Exercise brief: Write out, word for word, only the data from its first line to the line containing "25. isotetradecanoyl-lipoteichoic acid".

Listed entries:
*** Block opens ***
19. Isoheptadecanoyl-lipoteichoic acid synthesis n=24 linked glucose substituted (TECA2SI17)
   Isoheptadecanoyllipoteichoic acid (n=24), linked, unsubstituted + 24 UDPglucose ⇌ 24 H+ + Isoheptadecanoyllipoteichoic acid (n=24), linked, glucose substituted + 24 UDP  (cytoplasm)
   Genes: KIN01S_RS18950

20. myristoyl-lipoteichoic acid synthesis (n=24), linked, N-acetylglucosamine substituted (TECA5S140), EC 2.7.8.-
   Myristoyllipoteichoic acid (n=24), linked, unsubstituted + 24 UDP-N-acetyl-alpha-D-glucosamine(2-) ⇌ 24 H+ + Myristoyllipoteichoic acid (n=24), linked, N-acetyl-D-glucosamine + 24 UDP  (cytoplasm)
   Genes: KIN01S_RS14230

21. palmitoyl-lipoteichoic acid synthesis (n=24), linked, N-acetylglucosamine substituted (TECA5S160), EC 2.7.8.-
   Palmitoyllipoteichoic acid (n=24), linked, unsubstituted + 24 UDP-N-acetyl-alpha-D-glucosamine(2-) ⇌ 24 H+ + Palmitoyllipoteichoic acid (n=24), linked, N-acetyl-D-glucosamine + 24 UDP  (cytoplasm)
   Genes: KIN01S_RS14230

22. stearoyl-lipoteichoic acid synthesis (n=24), linked, N-acetylglucosamine substituted (TECA5S180), EC 2.7.8.-
   Stearoyllipoteichoic acid (n=24), linked, unsubstituted + 24 UDP-N-acetyl-alpha-D-glucosamine(2-) ⇌ 24 H+ + Stearoyllipoteichoic acid (n=24), linked, N-acetyl-D-glucosamine + 24 UDP  (cytoplasm)
   Genes: KIN01S_RS14230

23. anteisopentadecanoyl-lipoteichoic acid synthesis (n=24), linked, N-acetylglucosamine substituted (TECA5SAI15), EC 2.7.8.-
   Anteisopentadecanoyllipoteichoic acid (n=24), linked, unsubstituted + 24 UDP-N-acetyl-alpha-D-glucosamine(2-) ⇌ Anteisopentadecanoyllipoteichoic acid (n=24), linked, N-acetyl-D-glucosamine + 24 H+ + 24 UDP  (cytoplasm)
   Genes: KIN01S_RS14230

24. anteisoheptadecanoyl-lipoteichoic acid synthesis (n=24), linked, N-acetylglucosamine substituted (TECA5SAI17), EC 2.7.8.-
   Anteisoheptadecanoyllipoteichoic acid (n=24), linked, unsubstituted + 24 UDP-N-acetyl-alpha-D-glucosamine(2-) ⇌ Anteisoheptadecanoyllipoteichoic acid (n=24), linked, N-acetyl-D-glucosamine + 24 H+ + 24 UDP  (cytoplasm)
   Genes: KIN01S_RS14230

25. isotetradecanoyl-lipoteichoic acid synthesis (n=24), linked, N-acetylglucosamine substituted (TECA5SI14), EC 2.7.8.-
   Isotetradecanoyllipoteichoic acid (n=24), linked, unsubstituted + 24 UDP-N-acetyl-alpha-D-glucosamine(2-) ⇌ 24 H+ + Isotetradecanoyllipoteichoic acid (n=24), linked, N-acetyl-D-glucosamine + 24 UDP  (cytoplasm)
   Genes: KIN01S_RS14230

26. isopentadecanoyl-lipoteichoic acid synthesis (n=24), linked, N-acetylglucosamine substituted (TECA5SI15), EC 2.7.8.-
   Isopentadecanoyllipoteichoic acid (n=24), linked, unsubstituted + 24 UDP-N-acetyl-alpha-D-glucosamine(2-) ⇌ 24 H+ + Isopentadecanoyllipoteichoic acid (n=24), linked, N-acetyl-D-glucosamine + 24 UDP  (cytoplasm)
   Genes: KIN01S_RS14230

27. isohexadecanoyl-lipoteichoic acid synthesis (n=24), linked, N-acetylglucosamine substituted (TECA5SI16), EC 2.7.8.-
   Isohexadecanoyllipoteichoic acid (n=24), linked, unsubstituted + 24 UDP-N-acetyl-alpha-D-glucosamine(2-) ⇌ 24 H+ + Isohexadecanoyllipoteichoic acid (n=24), linked, N-acetyl-D-glucosamine + 24 UDP  (cytoplasm)
   Genes: KIN01S_RS14230

28. isoheptadecanoyl-lipoteichoic acid synthesis (n=24), linked, N-acetylglucosamine substituted (TECA5SI17), EC 2.7.8.-
   Isoheptadecanoyllipoteichoic acid (n=24), linked, unsubstituted + 24 UDP-N-acetyl-alpha-D-glucosamine(2-) ⇌ 24 H+ + Isoheptadecanoyllipoteichoic acid (n=24), linked, N-acetyl-D-glucosamine + 24 UDP  (cytoplasm)
   Genes: KIN01S_RS14230

29. UDP-N-acetylenolpyruvoylglucosamine reductase (UAPGR), EC 1.1.1.158
   H+ + NADPH + UDP-N-acetyl-3-O-(1-carboxyvinyl)-D-glucosamine → NADP+ + UDP-N-acetylmuramate  (cytoplasm)
   Genes: KIN01S_RS21380

30. UDP-N-acetylmuramoyl-L-alanine synthetase (UAMAS), EC 6.3.2.8
   L-alanine + ATP + UDP-N-acetylmuramate → ADP + H+ + phosphate + UDP-N-acetylmuramoyl-L-alanine  (cytoplasm)
   Genes: KIN01S_RS00630

31. UDP-N-acetylmuramoyl-L-alanyl-D-glutamate synthetase (UAMAGS), EC 6.3.2.9
   ATP + D-Glutamate + UDP-N-acetylmuramoyl-L-alanine → ADP + H+ + phosphate + UDP-N-acetylmuramoyl-L-alanyl-D-glutamate  (cytoplasm)
   Genes: KIN01S_RS00615

32. UDP-N-acetylmuramoyl-L-alanyl-D-glutamyl-meso-2,6-diaminopimelate synthetase (UAAGDS), EC 6.3.2.13
   meso-2,6-Diaminoheptanedioate + ATP + UDP-N-acetylmuramoyl-L-alanyl-D-glutamate → ADP + H+ + phosphate + UDP-N-acetylmuramoyl-L-alanyl-D-gamma-glutamyl-meso-2,6-diaminopimelate  (cytoplasm)
   Genes: KIN01S_RS00600

33. UDP-N-acetylmuramoyl-L-alanyl-D-glutamyl-meso-2,6-diaminopimeloyl-D-alanyl-D-alanine synthetase (UGMDDS), EC 6.3.2.15
   D-Alanyl-D-alanine + ATP + UDP-N-acetylmuramoyl-L-alanyl-D-gamma-glutamyl-meso-2,6-diaminopimelate → ADP + H+ + phosphate + UDP-N-acetylmuramoyl-L-alanyl-D-glutamyl-meso-2,6-diaminopimeloyl-D-alanyl-D-alanine  (cytoplasm)
   Genes: KIN01S_RS18960

34. phospho-N-acetylmuramoyl-pentapeptide-transferase (meso-2,6-diaminopimelate) (PAPPT3), EC 2.7.8.13
   Undecaprenyl phosphate + UDP-N-acetylmuramoyl-L-alanyl-D-glutamyl-meso-2,6-diaminopimeloyl-D-alanyl-D-alanine → Undecaprenyl-diphospho-N-acetylmuramoyl-L-alanyl-D-glutamyl-meso-2,6-diaminopimeloyl-D-alanyl-D-alanine + UMP  (cytoplasm)
   Genes: KIN01S_RS00610

35. UDP-N-acetylglucosamine-N-acetylmuramyl-(pentapeptide)pyrophosphoryl-undecaprenol N-acetylglucosamine transferase (UAGPT3), EC 2.4.1.227
   UDP-N-acetyl-alpha-D-glucosamine(2-) + Undecaprenyl-diphospho-N-acetylmuramoyl-L-alanyl-D-glutamyl-meso-2,6-diaminopimeloyl-D-alanyl-D-alanine → H+ + Undecaprenyl-diphospho-N-acetylmuramoyl-(N-acetylglucosamine)-L-ala-D-glu-meso-2,6-diaminopimeloyl-D-ala-D-ala + UDP  (cytoplasm)
   Genes: KIN01S_RS00625

36. glutamine synthetase (uaagmda) (GLNSP3), EC 6.3.1.2
   ATP + Ammonium + Undecaprenyl-diphospho-N-acetylmuramoyl-(N-acetylglucosamine)-L-ala-D-glu-meso-2,6-diaminopimeloyl-D-ala-D-ala → ADP + H+ + phosphate + Undecaprenyl-diphospho-N-acetylmuramoyl-(N-acetylglucosamine)-L-alanyl-D-glutaminyl-meso-2,6-diaminopimeloyl-D-alanyl-D-alanine  (cytoplasm)
   Genes: KIN01S_RS11815

37. Peptidoglycan subunit synthesis (PEPGLY)
   Peptidoglycan polymer (n-1 subunits) + H+ + Undecaprenyl-diphospho-N-acetylmuramoyl-(N-acetylglucosamine)-L-ala-D-glu-meso-2,6-diaminopimeloyl-D-ala-D-ala → Peptidoglycan polymer (n subunits) + CO2 + Undecaprenyl diphosphate  (cytoplasm)
   Genes: KIN01S_RS00915 or KIN01S_RS09400

38. undecaprenyl-diphosphatase (UDCPDP), EC 3.6.1.27
   H2O + Undecaprenyl diphosphate → H+ + phosphate + Undecaprenyl phosphate  (cytoplasm)
   Genes: KIN01S_RS11315

39. UDP-N-acetylglucosamine:undecaprenylphosphate N-acetylglucosamine -1-phosphate transferase (ACGAMT), EC 2.7.8.33
   UDP-N-acetyl-alpha-D-glucosamine(2-) + Undecaprenyl phosphate → UMP + Undecaprenyl diphospho N-acetyl-glucosamine  (cytoplasm)
   Genes: KIN01S_RS14230

40. phospho-N-acetylmuramoyl-pentapeptide-transferase (gamma-glutamate) (PAPPT2), EC 2.7.8.13
   UDP-N-acetylmuramoyl-L-alanyl-gamma-D-glutamyl-L-lysyl-D-alanyl-D-alanine + Undecaprenyl phosphate → Undecaprenyl-diphospho-N-acetylmuramoyl-L-alanyl-gamma-D-glutamyl-L-lysyl-D-alanyl-D-alanine + UMP  (cytoplasm)
   Genes: KIN01S_RS00610

41. UDP-N-acetylglucosamine-N-acetylmuramyl-(pentapeptide)pyrophosphoryl-undecaprenol N-acetylglucosamine transferase (UAGPT2), EC 2.4.1.227
   Undecaprenyl-diphospho-N-acetylmuramoyl-L-alanyl-gamma-D-glutamyl-L-lysyl-D-alanyl-D-alanine + UDP-N-acetyl-alpha-D-glucosamine(2-) → H+ + Undecaprenyl-diphospho-N-acetylmuramoyl-(N-acetylglucosamine)-L-alanyl-gamma-D-glutamyl-L-lysyl-D-alanyl-D-alanine + UDP  (cytoplasm)
   Genes: KIN01S_RS00625

42. glutamine synthetase (uaaGgla) (GLNSP2), EC 6.3.1.2
   ATP + Ammonium + Undecaprenyl-diphospho-N-acetylmuramoyl-(N-acetylglucosamine)-L-alanyl-gamma-D-glutamyl-L-lysyl-D-alanyl-D-alanine → ADP + H+ + phosphate + Undecaprenyl-diphospho-N-acetylmuramoyl-(N-acetylglucosamine)-L-alanyl-D-isoglutaminyl-L-lysyl-D-alanyl-D-alanine  (cytoplasm)
   Genes: KIN01S_RS11815

43. Undecaprenyl diphosphate synthase (UDCPDPS), EC 2.5.1.31
   Farnesyl diphosphate + 8 Isopentenyl diphosphate → 8 Diphosphate + Undecaprenyl diphosphate  (cytoplasm)
   Genes: KIN01S_RS01055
*** Block closes ***
Result of the task:
19. Isoheptadecanoyl-lipoteichoic acid synthesis n=24 linked glucose substituted (TECA2SI17)
   Isoheptadecanoyllipoteichoic acid (n=24), linked, unsubstituted + 24 UDPglucose ⇌ 24 H+ + Isoheptadecanoyllipoteichoic acid (n=24), linked, glucose substituted + 24 UDP  (cytoplasm)
   Genes: KIN01S_RS18950

20. myristoyl-lipoteichoic acid synthesis (n=24), linked, N-acetylglucosamine substituted (TECA5S140), EC 2.7.8.-
   Myristoyllipoteichoic acid (n=24), linked, unsubstituted + 24 UDP-N-acetyl-alpha-D-glucosamine(2-) ⇌ 24 H+ + Myristoyllipoteichoic acid (n=24), linked, N-acetyl-D-glucosamine + 24 UDP  (cytoplasm)
   Genes: KIN01S_RS14230

21. palmitoyl-lipoteichoic acid synthesis (n=24), linked, N-acetylglucosamine substituted (TECA5S160), EC 2.7.8.-
   Palmitoyllipoteichoic acid (n=24), linked, unsubstituted + 24 UDP-N-acetyl-alpha-D-glucosamine(2-) ⇌ 24 H+ + Palmitoyllipoteichoic acid (n=24), linked, N-acetyl-D-glucosamine + 24 UDP  (cytoplasm)
   Genes: KIN01S_RS14230

22. stearoyl-lipoteichoic acid synthesis (n=24), linked, N-acetylglucosamine substituted (TECA5S180), EC 2.7.8.-
   Stearoyllipoteichoic acid (n=24), linked, unsubstituted + 24 UDP-N-acetyl-alpha-D-glucosamine(2-) ⇌ 24 H+ + Stearoyllipoteichoic acid (n=24), linked, N-acetyl-D-glucosamine + 24 UDP  (cytoplasm)
   Genes: KIN01S_RS14230

23. anteisopentadecanoyl-lipoteichoic acid synthesis (n=24), linked, N-acetylglucosamine substituted (TECA5SAI15), EC 2.7.8.-
   Anteisopentadecanoyllipoteichoic acid (n=24), linked, unsubstituted + 24 UDP-N-acetyl-alpha-D-glucosamine(2-) ⇌ Anteisopentadecanoyllipoteichoic acid (n=24), linked, N-acetyl-D-glucosamine + 24 H+ + 24 UDP  (cytoplasm)
   Genes: KIN01S_RS14230

24. anteisoheptadecanoyl-lipoteichoic acid synthesis (n=24), linked, N-acetylglucosamine substituted (TECA5SAI17), EC 2.7.8.-
   Anteisoheptadecanoyllipoteichoic acid (n=24), linked, unsubstituted + 24 UDP-N-acetyl-alpha-D-glucosamine(2-) ⇌ Anteisoheptadecanoyllipoteichoic acid (n=24), linked, N-acetyl-D-glucosamine + 24 H+ + 24 UDP  (cytoplasm)
   Genes: KIN01S_RS14230

25. isotetradecanoyl-lipoteichoic acid synthesis (n=24), linked, N-acetylglucosamine substituted (TECA5SI14), EC 2.7.8.-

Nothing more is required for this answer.